## What is being asked
Your answer should be the exact lines of the data below from the one containing "dTDP-L-Rha biosynthesis, Glc-1P" through the one containing "The model assigns"; please include nothing else.

* * *

A KEGG organism pathway
Organism: Acinetobacter sp. NCu2D-2 (Prokaryotes > Bacteria > other Gammaproteobacteria > Acinetobacter)

## Reaction sequence 1
(1) D-Glucose 1-phosphate => dTDP-glucose. dTTP + D-Glucose 1-phosphate <=> Diphosphate + dTDP-glucose (R02328, EC 2.7.7.24). Catalysed by glucose-1-phosphate thymidylyltransferase: A3K93_12235.
(2) dTDP-glucose => dTDP-4-oxo-6-deoxy-D-glucose. dTDP-glucose <=> dTDP-4-oxo-6-deoxy-D-glucose + H2O (R06513, EC 4.2.1.46). Catalysed by dTDP-glucose 4,6-dehydratase: A3K93_12245.
(3) dTDP-4-oxo-6-deoxy-D-glucose <=> dTDP-4-dehydro-beta-L-rhamnose (R06514, EC 5.1.3.13). Catalysed by dTDP-4-dehydrorhamnose 3,5-epimerase: A3K93_12230.
(4) dTDP-4-dehydro-beta-L-rhamnose => dTDP-L-rhamnose. dTDP-L-rhamnose + NADP+ <=> dTDP-4-dehydro-beta-L-rhamnose + NADPH + H+ (R02777, EC 1.1.1.133). Catalysed by dTDP-4-dehydrorhamnose reductase: A3K93_12240.

This pathway is Polyketide sugar unit biosynthesis - Acinetobacter sp. NCu2D-2.
KEGG pathway aciu00523
Class: Metabolism > Metabolism of terpenoids and polyketides

## Modules complete in this genome
  dTDP-L-Rha biosynthesis, Glc-1P => dTDP-L-Rha (M00793)
One subsystem of Path2Models BMID000000141550, a genome-scale metabolic model of Carboxydothermus hydrogenoformans (strain Z-2901 / DSM 6008): 19 reactions and 38 genes.
The model assigns no subsystems; reactions are grouped by the KEGG pathway of their KEGG reaction. Arrows are two-way because the pipeline did not curate directions.

reaction | equation | compartment | EC | gene rule | PMID
Acetyl-CoA:acetyl-CoA C-acetyltransferase | CoA + acetoacetyl-CoA(4-) <-> 2 acetyl-CoA(4-) | intracellular | 2.3.1.16, 2.3.1.9 | CHY_1288 or CHY_1355 or CHY_1604 or CHY_1738 | -
acetyl-CoA:oxaloacetate C-acetyltransferase (thioester-hydrolysing) | H2O + acetyl-CoA(4-) + oxaloacetate <-> H(+) + CoA + citrate | intracellular | 2.3.3.1, 2.3.3.3, 4.1.3.7 | - | -
citrate hydro-lyase (cis-aconitate-forming) | H2O + cis-aconitate(3-) <-> citrate | intracellular | 4.2.1.3, 4.2.1.4 | - | -
acetyl-CoA:glyoxylate C-acetyltransferase (thioester-hydrolysing, carboxymethyl-forming) | H2O + acetyl-CoA(4-) + glyoxylate <-> H(+) + CoA + (S)-malate | intracellular | 2.3.3.9, 4.1.3.2 | - | -
(S)-malate:NAD+ oxidoreductase | H(+) + NADH(2-) + oxaloacetate <-> NAD(+) + (S)-malate | intracellular | 1.1.1.299, 1.1.1.37, 1.1.1.38 | - | -
Formate:NAD+ oxidoreductase | formate + NAD(+) <-> NADH(2-) + CO(2) | intracellular | 1.2.1.2 | CHY_0793 or CHY_0794 or CHY_0795 or CHY_0733 or MetaCyc_GJCN_796_MONOMER or MetaCyc_GJCN_733_MONOMER or MetaCyc_GJCN_793_MONOMER or MetaCyc_GJCN_794_MONOMER or MetaCyc_GJCN_795_MONOMER | -
glycine synthase | glycine + (6S)-5,6,7,8-tetrahydrofolate + NAD(+) <-> NADH(2-) + CO(2) + NH4(+) + (6R)-5,10-methylenetetrahydrofolate | intracellular | 1.4.4.2, 1.8.1.4, 2.1.2.10 | CHY_0490 or CHY_0489 or MetaCyc_GJCN_713_MONOMER | -
Formate:ferricytochrome-b1 oxidoreductase | H(+) + CO(2) + ferrocytochrome b1 <-> formate + ferricytochrome b1 | intracellular | 1.2.2.1 | MetaCyc_GJCN_796_MONOMER | -
10-Formyltetrahydrofolate amidohydrolase | H2O + 10-formyltetrahydrofolate(2-) <-> H(+) + formate + (6S)-5,6,7,8-tetrahydrofolate | intracellular | 3.5.1.10 | - | -
5,10-Methylenetetrahydrofolate:glycine hydroxymethyltransferase | (6R)-5,10-methylenetetrahydrofolate + H2O + glycine <-> L-serine + (6S)-5,6,7,8-tetrahydrofolate | intracellular | 2.1.2.1 | CHY_2557 or CHY_0489 or MetaCyc_GJCN_2556_MONOMER | -
L-Serine:glyoxylate aminotransferase | L-serine + glyoxylate <-> glycine + 3-hydroxypyruvate | intracellular | 2.6.1.45 | CHY_2557 | -
Glycolate:NAD+ oxidoreductase | H(+) + NADH(2-) + glyoxylate <-> glycolate + NAD(+) | intracellular | 1.1.1.26, 1.1.1.29, 1.1.1.79 | CHY_0432 or CHY_0433 or CHY_1297 | -
Glycolate:oxygen 2-oxidoreductase | hydrogen peroxide + glyoxylate <-> glycolate + dioxygen | intracellular | 1.1.3.-, 1.1.3.15 | CHY_0432 or CHY_0433 or CHY_1297 or MetaCyc_GJCN_433_MONOMER | -
glycolate:NADP+ oxidoreductase | H(+) + NADPH + glyoxylate <-> glycolate + NADP(+) | intracellular | 1.1.1.26, 1.1.1.79 | CHY_0432 or CHY_0433 or CHY_1297 | -
glycolate:acceptor 2-oxidoreductase | AH2 + glyoxylate <-> glycolate + an oxidized electron acceptor | intracellular | 1.1.99.14 | CHY_0432 or CHY_0433 or CHY_1297 or MetaCyc_GJCN_433_MONOMER or MetaCyc_GJCN_434_MONOMER or MetaCyc_GJCN_1296_MONOMER or MetaCyc_GJCN_1297_MONOMER or MetaCyc_GJCN_1298_MONOMER | -
1,2-Ethanediol:NAD+ oxidoreductase | H(+) + NADH(2-) + glycolaldehyde <-> ethylene glycol + NAD(+) | intracellular | 1.1.1.77 | MetaCyc_GJCN_924_MONOMER | -
L-Glutamate:ammonia ligase (ADP-forming) | H(+) + L-glutamine zwitterion + ADP + phosphate <-> NH4(+) + ATP + L-glutamate | intracellular | 6.3.1.2 | CHY_0704 or CHY_0712 or MetaCyc_GJCN_710_MONOMER or MetaCyc_GJCN_704_MONOMER or MetaCyc_GJCN_712_MONOMER | -
ATP:(R)-glycerate 3-phosphotransferase | H(+) + 3-phospho-D-glycerate + ADP <-> D-glycerate + ATP | intracellular | 2.7.1.31 | CHY_1268 or MetaCyc_GJCN_1267_MONOMER | -
(3R)-3-Hydroxybutanoyl-CoA hydro-lyase | H2O + crotonoyl-CoA(4-) <-> (R)-3-hydroxybutanoyl-CoA(4-) | intracellular | 1.1.1.36, 4.2.1.55 | CHY_1293 or CHY_1601 or MetaCyc_GJCN_1292_MONOMER or MetaCyc_GJCN_1600_MONOMER | -

Subsystem: Glyoxylate and dicarboxylate metabolism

* * *

## Answer to the problem
  dTDP-L-Rha biosynthesis, Glc-1P => dTDP-L-Rha (M00793)
One subsystem of Path2Models BMID000000141550, a genome-scale metabolic model of Carboxydothermus hydrogenoformans (strain Z-2901 / DSM 6008): 19 reactions and 38 genes.
The model assigns no subsystems; reactions are grouped by the KEGG pathway of their KEGG reaction. Arrows are two-way because the pipeline did not curate directions.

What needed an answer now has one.